Segment Start: RAW DATA
One subsystem of AGORA2 Enterococcus faecalis B1138, a genome-scale metabolic model of Enterococcus faecalis B1138, version 2.01: 22 reactions and 15 genes.

- 2 ATP + L-glutamine + H2O + Bicarbonate => 2 ADP + Carbamoyl phosphate + L-glutamate + 2 H+ + phosphate in the cytosol. Carbamoyl-Phosphate Synthase (Glutamine-Hydrolysing) (EC 6.3.5.5), encoded by 1157379.3.1182_1.peg or 1157379.3.1183_4.peg.
- L-aspartate + Carbamoyl phosphate => N-Carbamoyl-L-aspartate + H+ + phosphate in the cytosol. aspartate carbamoyltransferase (EC 2.1.3.2), encoded by 1157379.3.1185_5.peg.
- (S)-dihydroorotate + H2O <=> N-Carbamoyl-L-aspartate + H+ in the cytosol. Dihydroorotase (EC 3.5.2.3), encoded by 1157379.3.1184_6.peg.
- ATP + L-glutamine + H2O + UTP => ADP + CTP + L-glutamate + 2 H+ + phosphate in the cytosol. CTP Synthase (Glutamine) (EC 6.3.4.2), encoded by 1157379.3.638_19.peg.
- (S)-dihydroorotate + Fumarate => Orotate + Succinate in the cytosol. Fumarate dependent DHORD (EC 1.3.98.1), encoded by 1157379.3.2896_9.peg.
- Orotate + 5-Phospho-alpha-D-ribose 1-diphosphate => Orotidine 5-phosphate + Diphosphate in the cytosol. Orotidine-5-phosphate pyrophosphate phosphoribosyltransferase (EC 2.4.2.10), encoded by 1157379.3.1178_13.peg.
- H+ + Orotidine 5-phosphate => CO2 + UMP in the cytosol. Orotidine-5-Phosphate Decarboxylase (EC 4.1.1.23), encoded by 1157379.3.1179_14.peg.
- ATP + Uridine => ADP + H+ + UMP in the cytosol. Uridine Kinase (ATP:Uridine) (EC 2.7.1.213, 2.7.1.48), encoded by SO1_RS05775.
- Cytidine + dCTP => CMP + dCDP + H+ in the cytosol. cytidine kinase (dCTP:Cytidine) (EC 2.7.1.48), encoded by SO1_RS05775.
- Cytidine + dUTP => CMP + dUDP + H+ in the cytosol. cytidine kinase (dUTP:Cytidine) (EC 2.7.1.48), encoded by SO1_RS05775.
- Cytidine + dATP => CMP + dADP + H+ in the cytosol. cytidine kinase (dATP:Cytidine) (EC 2.7.1.48), encoded by SO1_RS05775.
- Cytidine + dGTP => CMP + dGDP + H+ in the cytosol. cytidine kinase (dGTP:Cytidine) (EC 2.7.1.48), encoded by SO1_RS05775.
- Cytidine + dTTP => CMP + dTDP + H+ in the cytosol. cytidine kinase (dTTP:Cytidine) (EC 2.7.1.48), encoded by SO1_RS05775.
- GTP + Uridine => GDP + H+ + UMP in the cytosol. uridine kinase (GTP:Uridine) (EC 2.7.1.48), encoded by SO1_RS05775.
- ITP(3-) + Uridine => H+ + IDP(3-) + UMP in the cytosol. uridine kinase (ITP:Uridine) (EC 2.7.1.48), encoded by SO1_RS05775.
- Uridine + UTP => H+ + UDP + UMP in the cytosol. uridine kinase (UTP:Uridine) (EC 2.7.1.48), encoded by SO1_RS05775.
- dCTP + Uridine => dCDP + H+ + UMP in the cytosol. uridine kinase (dCTP:Uridine) (EC 2.7.1.48), encoded by SO1_RS05775.
- dUTP + Uridine => dUDP + H+ + UMP in the cytosol. uridine kinase (dUTP:Uridine) (EC 2.7.1.48), encoded by SO1_RS05775.
- dATP + Uridine => dADP + H+ + UMP in the cytosol. uridine kinase (dATP:Uridine) (EC 2.7.1.48), encoded by SO1_RS05775.
- dGTP + Uridine => dGDP + H+ + UMP in the cytosol. uridine kinase (dGTP:Uridine) (EC 2.7.1.48), encoded by SO1_RS05775.
- dTTP + Uridine => dTDP + H+ + UMP in the cytosol. uridine kinase (dTTP:Uridine) (EC 2.7.1.48), encoded by SO1_RS05775.
- alpha-D-Ribose 5-phosphate + uracil <=> H2O + Pseudouridine 5-phosphate in the cytosol. yUMP synthetase (EC 4.2.1.70), encoded by ((SO1_RS16220 or SO1_RS18610) and SO1_RS08100) or (unknown gene and SO1_RS05045 and SO1_RS10170 and SO1_RS09305 and unknown genes.

Subsystem: Pyrimidine synthesis
Path2Models BMID000000142208: Pentose and glucuronate interconversions
Organism: Streptococcus suis SC070731
11 reactions and 10 genes.
The model assigns no subsystems; reactions are grouped by the KEGG pathway of their KEGG reaction. Arrows are two-way because the pipeline did not curate directions.

1. D-Ribulose-5-phosphate 3-epimerase (MNXR4653_i), EC 5.1.3.1
   D-xylulose 5-phosphate(2-) ⇌ D-ribulose 5-phosphate(2-)  (intracellular)
   Genes: NJAUSS_1839

2. 3-dehydro-L-gulonate-6-phosphate carboxy-lyase (MNXR3177_i), EC 4.1.1.85
   H(+) + 3-dehydro-L-gulonate 6-phosphate ⇌ L-xylulose 5-phosphate(2-) + CO(2)  (intracellular)
   Genes: NJAUSS_1899

3. L-ribulose-5-phosphate 3-epimerase (MNXR5347_i), EC 5.-.-.-, 5.1.3.1, 5.1.3.22
   L-xylulose 5-phosphate(2-) ⇌ L-ribulose 5-phosphate(2-)  (intracellular)
   Genes: NJAUSS_1898

4. L-ribulose-5-phosphate 4-epimerase (MNXR4588_i), EC 5.1.3.4
   D-xylulose 5-phosphate(2-) ⇌ L-ribulose 5-phosphate(2-)  (intracellular)
   Genes: NJAUSS_1897

5. beta-D-glucuronoside glucuronosohydrolase (MNXR59258_i), EC 3.2.1.31
   acceptor beta-D-glucuronoside + H2O ⇌ D-glucopyranuronate + a primary alcohol  (intracellular)
   Genes: NJAUSS_1079

6. D-glucuronate aldose-ketose-isomerase (MNXR2849_i), EC 5.3.1.12
   D-glucopyranuronate ⇌ D-fructuronate  (intracellular)
   Genes: NJAUSS_1076

7. ATP:D-xylulose 5-phosphotransferase (MNXR35620_i), EC 2.7.1.17
   H(+) + D-xylulose 5-phosphate(2-) + ADP ⇌ ATP + D-Xylulose  (intracellular)
   Genes: NJAUSS_1272

8. D-xylose aldose-ketose-isomerase (MNXR32596_i), EC 5.3.1.5
   D-xylose ⇌ D-Xylulose  (intracellular)
   Genes: NJAUSS_1273

9. UTP:alpha-D-glucose-1-phosphate uridylyltransferase (MNXR37123_i), EC 2.7.7.9
   H(+) + diphosphate(3-) + UDP-D-glucose(2-) ⇌ H(+) + UTP (3-) + alpha-D-glucose 1-phosphate(2-)  (intracellular)
   Genes: NJAUSS_1882

10. D-mannonate hydro-lyase (MNXR3617_i), EC 4.2.1.8
   H2O + 2-dehydro-3-deoxy-D-gluconate ⇌ D-mannonate  (intracellular)
   Genes: NJAUSS_1075

11. D-Galacturonate aldose-ketose-isomerase (MNXR55612_i), EC 5.3.1.12
   D-Tagaturonate ⇌ alpha-D-galacturonate  (intracellular)
   Genes: NJAUSS_1076

Genes: NJAUSS_1839, NJAUSS_1899, NJAUSS_1079, NJAUSS_1897, NJAUSS_1898, NJAUSS_1272, NJAUSS_1273, NJAUSS_1882, NJAUSS_1076, NJAUSS_1075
Segment End: RAW DATA
■ THE TASK ■
Everything in the listing above should be duplicated exactly.

■ WRITTEN REPLY ■
One subsystem of AGORA2 Enterococcus faecalis B1138, a genome-scale metabolic model of Enterococcus faecalis B1138, version 2.01: 22 reactions and 15 genes.

- 2 ATP + L-glutamine + H2O + Bicarbonate => 2 ADP + Carbamoyl phosphate + L-glutamate + 2 H+ + phosphate in the cytosol. Carbamoyl-Phosphate Synthase (Glutamine-Hydrolysing) (EC 6.3.5.5), encoded by 1157379.3.1182_1.peg or 1157379.3.1183_4.peg.
- L-aspartate + Carbamoyl phosphate => N-Carbamoyl-L-aspartate + H+ + phosphate in the cytosol. aspartate carbamoyltransferase (EC 2.1.3.2), encoded by 1157379.3.1185_5.peg.
- (S)-dihydroorotate + H2O <=> N-Carbamoyl-L-aspartate + H+ in the cytosol. Dihydroorotase (EC 3.5.2.3), encoded by 1157379.3.1184_6.peg.
- ATP + L-glutamine + H2O + UTP => ADP + CTP + L-glutamate + 2 H+ + phosphate in the cytosol. CTP Synthase (Glutamine) (EC 6.3.4.2), encoded by 1157379.3.638_19.peg.
- (S)-dihydroorotate + Fumarate => Orotate + Succinate in the cytosol. Fumarate dependent DHORD (EC 1.3.98.1), encoded by 1157379.3.2896_9.peg.
- Orotate + 5-Phospho-alpha-D-ribose 1-diphosphate => Orotidine 5-phosphate + Diphosphate in the cytosol. Orotidine-5-phosphate pyrophosphate phosphoribosyltransferase (EC 2.4.2.10), encoded by 1157379.3.1178_13.peg.
- H+ + Orotidine 5-phosphate => CO2 + UMP in the cytosol. Orotidine-5-Phosphate Decarboxylase (EC 4.1.1.23), encoded by 1157379.3.1179_14.peg.
- ATP + Uridine => ADP + H+ + UMP in the cytosol. Uridine Kinase (ATP:Uridine) (EC 2.7.1.213, 2.7.1.48), encoded by SO1_RS05775.
- Cytidine + dCTP => CMP + dCDP + H+ in the cytosol. cytidine kinase (dCTP:Cytidine) (EC 2.7.1.48), encoded by SO1_RS05775.
- Cytidine + dUTP => CMP + dUDP + H+ in the cytosol. cytidine kinase (dUTP:Cytidine) (EC 2.7.1.48), encoded by SO1_RS05775.
- Cytidine + dATP => CMP + dADP + H+ in the cytosol. cytidine kinase (dATP:Cytidine) (EC 2.7.1.48), encoded by SO1_RS05775.
- Cytidine + dGTP => CMP + dGDP + H+ in the cytosol. cytidine kinase (dGTP:Cytidine) (EC 2.7.1.48), encoded by SO1_RS05775.
- Cytidine + dTTP => CMP + dTDP + H+ in the cytosol. cytidine kinase (dTTP:Cytidine) (EC 2.7.1.48), encoded by SO1_RS05775.
- GTP + Uridine => GDP + H+ + UMP in the cytosol. uridine kinase (GTP:Uridine) (EC 2.7.1.48), encoded by SO1_RS05775.
- ITP(3-) + Uridine => H+ + IDP(3-) + UMP in the cytosol. uridine kinase (ITP:Uridine) (EC 2.7.1.48), encoded by SO1_RS05775.
- Uridine + UTP => H+ + UDP + UMP in the cytosol. uridine kinase (UTP:Uridine) (EC 2.7.1.48), encoded by SO1_RS05775.
- dCTP + Uridine => dCDP + H+ + UMP in the cytosol. uridine kinase (dCTP:Uridine) (EC 2.7.1.48), encoded by SO1_RS05775.
- dUTP + Uridine => dUDP + H+ + UMP in the cytosol. uridine kinase (dUTP:Uridine) (EC 2.7.1.48), encoded by SO1_RS05775.
- dATP + Uridine => dADP + H+ + UMP in the cytosol. uridine kinase (dATP:Uridine) (EC 2.7.1.48), encoded by SO1_RS05775.
- dGTP + Uridine => dGDP + H+ + UMP in the cytosol. uridine kinase (dGTP:Uridine) (EC 2.7.1.48), encoded by SO1_RS05775.
- dTTP + Uridine => dTDP + H+ + UMP in the cytosol. uridine kinase (dTTP:Uridine) (EC 2.7.1.48), encoded by SO1_RS05775.
- alpha-D-Ribose 5-phosphate + uracil <=> H2O + Pseudouridine 5-phosphate in the cytosol. yUMP synthetase (EC 4.2.1.70), encoded by ((SO1_RS16220 or SO1_RS18610) and SO1_RS08100) or (unknown gene and SO1_RS05045 and SO1_RS10170 and SO1_RS09305 and unknown genes.

Subsystem: Pyrimidine synthesis
Path2Models BMID000000142208: Pentose and glucuronate interconversions
Organism: Streptococcus suis SC070731
11 reactions and 10 genes.
The model assigns no subsystems; reactions are grouped by the KEGG pathway of their KEGG reaction. Arrows are two-way because the pipeline did not curate directions.

1. D-Ribulose-5-phosphate 3-epimerase (MNXR4653_i), EC 5.1.3.1
   D-xylulose 5-phosphate(2-) ⇌ D-ribulose 5-phosphate(2-)  (intracellular)
   Genes: NJAUSS_1839

2. 3-dehydro-L-gulonate-6-phosphate carboxy-lyase (MNXR3177_i), EC 4.1.1.85
   H(+) + 3-dehydro-L-gulonate 6-phosphate ⇌ L-xylulose 5-phosphate(2-) + CO(2)  (intracellular)
   Genes: NJAUSS_1899

3. L-ribulose-5-phosphate 3-epimerase (MNXR5347_i), EC 5.-.-.-, 5.1.3.1, 5.1.3.22
   L-xylulose 5-phosphate(2-) ⇌ L-ribulose 5-phosphate(2-)  (intracellular)
   Genes: NJAUSS_1898

4. L-ribulose-5-phosphate 4-epimerase (MNXR4588_i), EC 5.1.3.4
   D-xylulose 5-phosphate(2-) ⇌ L-ribulose 5-phosphate(2-)  (intracellular)
   Genes: NJAUSS_1897

5. beta-D-glucuronoside glucuronosohydrolase (MNXR59258_i), EC 3.2.1.31
   acceptor beta-D-glucuronoside + H2O ⇌ D-glucopyranuronate + a primary alcohol  (intracellular)
   Genes: NJAUSS_1079

6. D-glucuronate aldose-ketose-isomerase (MNXR2849_i), EC 5.3.1.12
   D-glucopyranuronate ⇌ D-fructuronate  (intracellular)
   Genes: NJAUSS_1076

7. ATP:D-xylulose 5-phosphotransferase (MNXR35620_i), EC 2.7.1.17
   H(+) + D-xylulose 5-phosphate(2-) + ADP ⇌ ATP + D-Xylulose  (intracellular)
   Genes: NJAUSS_1272

8. D-xylose aldose-ketose-isomerase (MNXR32596_i), EC 5.3.1.5
   D-xylose ⇌ D-Xylulose  (intracellular)
   Genes: NJAUSS_1273

9. UTP:alpha-D-glucose-1-phosphate uridylyltransferase (MNXR37123_i), EC 2.7.7.9
   H(+) + diphosphate(3-) + UDP-D-glucose(2-) ⇌ H(+) + UTP (3-) + alpha-D-glucose 1-phosphate(2-)  (intracellular)
   Genes: NJAUSS_1882

10. D-mannonate hydro-lyase (MNXR3617_i), EC 4.2.1.8
   H2O + 2-dehydro-3-deoxy-D-gluconate ⇌ D-mannonate  (intracellular)
   Genes: NJAUSS_1075

11. D-Galacturonate aldose-ketose-isomerase (MNXR55612_i), EC 5.3.1.12
   D-Tagaturonate ⇌ alpha-D-galacturonate  (intracellular)
   Genes: NJAUSS_1076

Genes: NJAUSS_1839, NJAUSS_1899, NJAUSS_1079, NJAUSS_1897, NJAUSS_1898, NJAUSS_1272, NJAUSS_1273, NJAUSS_1882, NJAUSS_1076, NJAUSS_1075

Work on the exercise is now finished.